Filter the entries and keep only the lines where the string "used" appears.
++++ Listed entries ++++
Paper: PMC6975549 (part 5 of 11)
Gene lists read by software from the paper's tables and supplementary files (Rummagene). Names were converted to human gene symbols, whatever the organism studied; row order is not kept.

Column: pcbi.1007607.s010.xlsx-Skin-Unnamed_0
Paper: PMC9843999
Gene lists read by software from the paper's tables and supplementary files (Rummagene). Names were converted to human gene symbols, whatever the organism studied; row order is not kept.

Column: 12967_2023_3881_MOESM3_ESM.doc-0-Gene_ID; 12967_2023_3881_MOESM3_ESM.doc-0-Gene_Name
Caption: DEGs were identified when comparing the UC and control groups, of which 1,258 and 1,0**3**  Additional file 3: Table S3. Top 400 up-regulated genes of UC group vs control group
Genes (364): ABCA12, ABCC1, ACE2, ACKR4, ACP3, ACSL1, ACSL4, ADAM9, ADAMTS12, ADAMTS2, ADAMTS7, ADAMTS9, ADGRE2, ADGRE3, ADGRG3, ADGRG6, ADGRL4, AGT, ALDH1A2, ALPK3, ANGPT2, ANGPTL2, ANGPTL4, ANLN, ANXA1, AQP9, ARHGAP11A, ART3, ASAP1, ASPM, ATAD2, AXDND1, AZGP1, BEAN1, BGN, BHLHE40, BIRC3, BMAL2, BNIP3, BRCA2, BUB1, BUB1B, C18orf54, C2CD4A, C4BPA, C5AR1, CALCRL, CALU, CARD6, CCDC3, CCL11, CCL22, CCL24, CCN4, CCNA2, CCNO, CCR3, CD274, CD300E, CD55, CD80, CD84, CDCA2, CDH11, CDH3, CDH5, CDR2L, CEMIP, CENPE, CENPF, CENPI, CEP55, CHI3L1, CHRDL2, CHST3, CIP2A, CIT, CKAP2L, CLDN1, CLDN14, CLDN2, CLEC5A, CLEC7A, CLSPN, COL12A1, COL15A1, COL18A1, COL1A1, COL1A2, COL4A1, COL4A2, COL5A2, COL5A3, COL6A3, COL6A5, COL7A1, COL8A1, CPXM1, CREB3L2, CSF2RB, CSF3R, CTHRC1, CTSK, CXCL17, CXCL6, CXCR2, DAPP1, DCSTAMP, DDIAS, DDIT4, DIAPH3, DNA2, DNAJC10, DOCK4, DPY19L1, DSG3, DYSF, ECT2, EDNRA, ELOVL5, ENTPD7, ERCC6L, ERO1A, ERRFI1, F2R, F2RL2, FADS1, FADS2, FAM111B, FAM177B, FAP, FBN1, FCGR2A, FCN3, FGF1, FIBIN, FILIP1L, FLT1, FMO3, FOSL1, FOXP3, FOXQ1, FPR2, FSTL1, GAL, GALNT2, GBP5, GJA5, GJC1, GK, GLCCI1, GLT1D1, GLYATL1, GNA15, GPR176, GPR4, GPT2, GPX8, GRHL1, HASPIN, HCAR2, HCAR3, HECW2, HEG1, HGF, HIF1A, HK3, HOMER1, HTRA3, HYOU1, IGF2BP3, IGFBP5, IKBIP, IL13RA2, IL17REL, IL1RN, IL2RA, INHBA, INSC, IQGAP3, IRAK3, ITGA2, ITGA5, ITGAX, JAK2, KCNJ15, KCNJ8, KDR, KIAA1549L, KIF11, KIF14, KIF18A, KIF20A, KIF20B, KIF21B, KIF23, KIF24, KIFC3, KIRREL1, KLHL5, KNL1, KRT6B, KRT7, KRT80, KYNU, L1TD1, LAMC2, LATS2, LAX1, LDLR, LILRB2, LIPG, LOXL2, LPAR3, LPCAT1, LPGAT1, LPIN1, LPL, LRP8, LYN, LYZ, MATCAP2, MCAM, MCM10, MDFI, ME1, MEOX1, MKI67, MMP1, MMP10, MMP12, MMP3, MMP7, MRAS, MSN, MTCL1, MUC5AC, MYEOV, MYO1B, NAMPT, NCAPG, NCF2, NID1, NOCT, NOTCH3, NOTCH4, NUGGC, NUP210, OAS3, OLFML2B, OPRD1, OSBPL3, OSMR, PARP14, PARPBP, PCDH17, PCSK1, PDGFRB, PDGFRL, PDPN, PECAM1, PFKFB3, PITPNC1, PLA2G3, PLAU, PLEKHG2, PLEKHN1, PLXNA1, PODXL, PROK2, PRSS2, PRUNE2, PSAT1, PXDN, RAB31, RALGPS2, RECQL, REG3A, REG4, RELT, RGS5, RHOD, RIPOR3, RNF213, RPS6KA2, RUMY2, S100A12, SACK1A, SAMD9L, SEC14L2, SEC24A, SEC24D, SELE, SELP, SERPINB3, SERPINB4, SERPINB5, SERPINB7, SERPINB8, SERPINE1, SERPINE2, SFRP2, SGIP1, SGMS2, SH3PXD2B, SLC11A1, SLC26A4, SLC28A3, SLC6A20, SLC6A6, SLC7A11, SLC7A5, SLC9A7, SLCO4A1, SNCAIP, SORCS2, SPARC, SPHK1, SPINK4, SPNS2, SPRR1A, SPRR1B, SRD5A3, SRPX2, ST3GAL1, STARD4, STARD8, STAT1, STC1, STIL, STOM, STRIP2, STX11, SUCNR1, SULT2B1, TAP1, TCN1, TGFBI, TGM2, THBD, TICRR, TIMP1, TM4SF1, TM4SF18, TMEM158, TMEM165, TNC, TNFRSF10C, TNFRSF12A, TOP2A, TPM4, TREM1, TRIB2, TRIB3, TRIM29, TTC9, TXNRD1, VMO1, VNN2, VSIG1, VWF, WNT5A, XKR9, ZNF469

Column: 12967_2023_3881_MOESM8_ESM.doc-0-Gene_name
Caption: To confirm these findings, qPCR was used to assess the expression of these **8**  Additional file 8: Table S8. Primers used in qRT-PCR
Genes (6): COL6A3, HLA-DRB5, MMP1, MMP12, PIK3CD, TIMP1
Paper: PMC9789956
Source: Rummagene, which extracts columns of genes from supplementary tables. Genes are given as human symbols even where the study used another organism, and not in the table's order.

Column: 41598_2022_26910_MOESM4_ESM.xlsx-Sheet1-Unnamed_2
Caption: and Gene Ontology (GO) terms are in the supplementary materials Fig. S1 and Table **S3**  Supplementary Table S3
Genes (455): AARS2, AATF, ABL1, ABL2, ACADVL, ACTG1, ACTN2, ADCY2, ADRA1B, AGPAT2, AIMP1, AKAP9, ALDH1A1, ALDH1A2, AMPD1, ANAPC7, AP2A2, APC2, AR, ARHGAP35, ARPC3, ARPC5L, ARRB2, ARRDC3, ASF1A, ATG3, ATG4D, ATM, ATP2A2, ATR, AVP, AVPR1B, AXIN2, BMP4, BRAF, BRF2, BTAF1, BUB1B, CAD, CALM2, CAND1, CBL, CBLB, CBY1, CCNA2, CCNE2, CCR4, CDC27, CDC37, CDC42, CDC5L, CDC7, CDC73, CDH7, CDK1, CDK5, CDK6, CDK7, CDKN1A, CDKN2B, CDKN2C, CDT1, CENPC, CENPH, CENPI, CENPM, CHAF1B, CHD8, CLASP1, CLASP2, CLDN5, COL10A1, COL11A2, COL3A1, COL5A3, COL6A1, COX5A, COX7A2, CREBBP, CRKL, CRY2, CSNK1D, CSTF3, CTNNB1, CTNND1, CUL1, CUL3, CWC27, CYP1A1, CYP51A1, DAXX, DBF4B, DCN, DHX9, DLG4, DMC1, DNAH11, DNAJC15, DNMT1, DPP3, DPYS, DRAP1, DVL1, DVL2, E2F2, E2F5, EFNA2, EFNA4, EFTUD2, EGFR, EGLN3, EIF3A, EIF3E, EIF3G, EIF3M, EIF4A3, EP400, EPAS1, EPHA1, EPHA6, EPHB1, EPS15, ERCC3, ERN2, ESF1, ETS1, FIP1L1, FMOD, FNBP1, FOXH1, FURIN, FZD2, GAB1, GABARAP, GAD2, GART, GATA4, GEMIN4, GFM1, GFM2, GJA1, GMPR, GNA13, GNA14, GNAI2, GNAQ, GNAT3, GNB1, GNL1, GNRHR, GOLPH3, GP1BA, GPAT3, GPAT4, GPC5, GPR17, GRB2, GRK2, GRM1, GRM7, GSPT1, H2AZ2, HADHA, HADHB, HAND1, HAND2, HCRTR2, HDAC1, HDAC2, HDAC8, HES4, HEY1, HIRA, HNF4A, HNF4G, HNRNPK, HOMER2, HPCAL1, HSD17B7, HSP90AA1, HSPA14, IARS1, ICAM1, ICAM3, ICAM4, ICAM5, IFNG, IFNGR1, IFNGR2, IKBKE, IMP3, INSRR, INTS11, INTS14, INTS5, INTS8, INTS9, IRF3, ISG15, ISL1, ITGA11, ITGAL, ITGB2, ITSN1, JAK1, JAK2, JUP, KDR, KEAP1, KIF2B, KRI1, KRIT1, LARS1, LBR, LGR6, LLGL2, LNX1, LPCAT1, LPIN2, LPIN3, LSM7, MAGOH, MAP2K6, MAP3K2, MAP3K6, MAPK1, MAPK3, MDM2, MED1, MED11, MED17, MED22, MET, MIS12, MND1, MRAS, MRPL1, MRPL16, MRPL19, MRPL22, MRPL27, MRPL34, MRPL40, MRPS10, MRPS35, MRPS5, MRTO4, MSMO1, MT-CO2, MTOR, MVB12A, MYBL2, MYH3, NAT10, NCBP2, NDC80, NEDD4, NEK2, NFKB1, NFKBIE, NGEF, NIFK, NMD3, NMU, NODAL, NOL10, NOP14, NOTCH1, NPEPPS, NR1I2, NR2F6, NRAS, NSA2, NUMB, PAFAH1B1, PALS1, PAM16, PATJ, PAX6, PCNA, PCSK6, PDCD10, PDE5A, PDE7A, PELI2, PES1, PI4KB, PIF1, PIK3CA, PIK3R1, PIKFYVE, PLCB1, PLCE1, PLEKHO1, PLK1, POLR1A, POLR2A, POLR3B, POP1, POU2F1, PPARG, PPP1CC, PPP2R1A, PRICKLE2, PROKR2, PRPF19, PSMB6, PSMC3, PSMC5, PSMD10, PSMD13, PTH2R, PTPN7, PUM3, RAB10, RAB11A, RAB7B, RAC1, RAD1, RAD21, RAD51, RAD51B, RAD52, RAD9B, RALA, RAP1A, RAP1GAP, RAPGEF5, RASA1, RB1, RBBP4, RDH11, RDH12, RDH8, RECQL5, REL, RELA, RGL2, RGS6, RHEB, RHO, RHOH, RND3, RNF111, RNF14, RNPS1, ROCK1, RPA1, RPL26L1, RPL32, RPL7A, RPP25, RPS16, RPS18, RPS20, RPS27A, RPS3, RPS5, RPS6, RPTOR, RRAS, RRM2, RSL1D1, RSPO2, RUVBL1, RXRB, S1PR2, S1PR5, SACM1L, SAP30L, SCNN1D, SDAD1, SEC61B, SENP6, SF3B3, SFRP2, SH2D2A, SH3GL2, SIKE1, SMAD2, SMAD4, SMAD7, SMARCA4, SMARCA5, SMC1A, SMC2, SMG1, SMURF1, SNRNP70, SNRPD2, SNRPF, SOCS7, SOS1, SQLE, SRC, SREBF2, SRPK2, SRSF1, SRSF6, STAT3, STAT6, STX16, SUMO1, SUMO3, SUPT16H, SURF6, TAF1D, TAX1BP1, TBK1, TELO2, TERT, TGFB1, TIAM1, TIMM22, TLR2, TNFRSF13C, TNKS2, TOP2A, TP53, TRAF3, TRAF6, TRIM39-RPP21, TSHB, TSHR, TTI1, TYK2, UBA6, UBE2B, UBE2I, UBE2N, UBE2U, UBN1, UCHL5, ULK3, UPF1, UPF3B, UQCR10, VAC14, VANGL1, VPS11, VPS28, VPS37C, VPS45, VTI1B, WDR3, WDR38, WDR46, WNT3A, XPOT, XRCC5, YARS1, YWHAZ, ZMAT5, ZNF622, ZNRF3

Column: 41598_2022_Article_26910.nxml--Gene_Name
Caption: genes associated with fertilization, gametic interaction, and recognition. The genes are presented in Table **3**  List of candidate genes related to gametic incompatibility based on the keywords “fertilization”, “gamete interaction”, “single fertilization” and “sperm-egg recognition”, present in a list of 2075 Ensembl gene ID from genes positioned in transmission ratio distortion genomic regions associated with strong gametic interactionCATSPERDCD9DMC1GNPDA1MAELMCM9MFGE8PCSK4PRNDSLC9B1SMAD4UBE2Q1
Genes (12): CATSPERD, CD9, DMC1, GNPDA1, MAEL, MCM9, MFGE8, PCSK4, PRND, SLC9B1, SMAD4, UBE2Q1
++++
Answer for the task →
Caption: To confirm these findings, qPCR was used to assess the expression of these **8**  Additional file 8: Table S8. Primers used in qRT-PCR
Source: Rummagene, which extracts columns of genes from supplementary tables. Genes are given as human symbols even where the study used another organism, and not in the table's order.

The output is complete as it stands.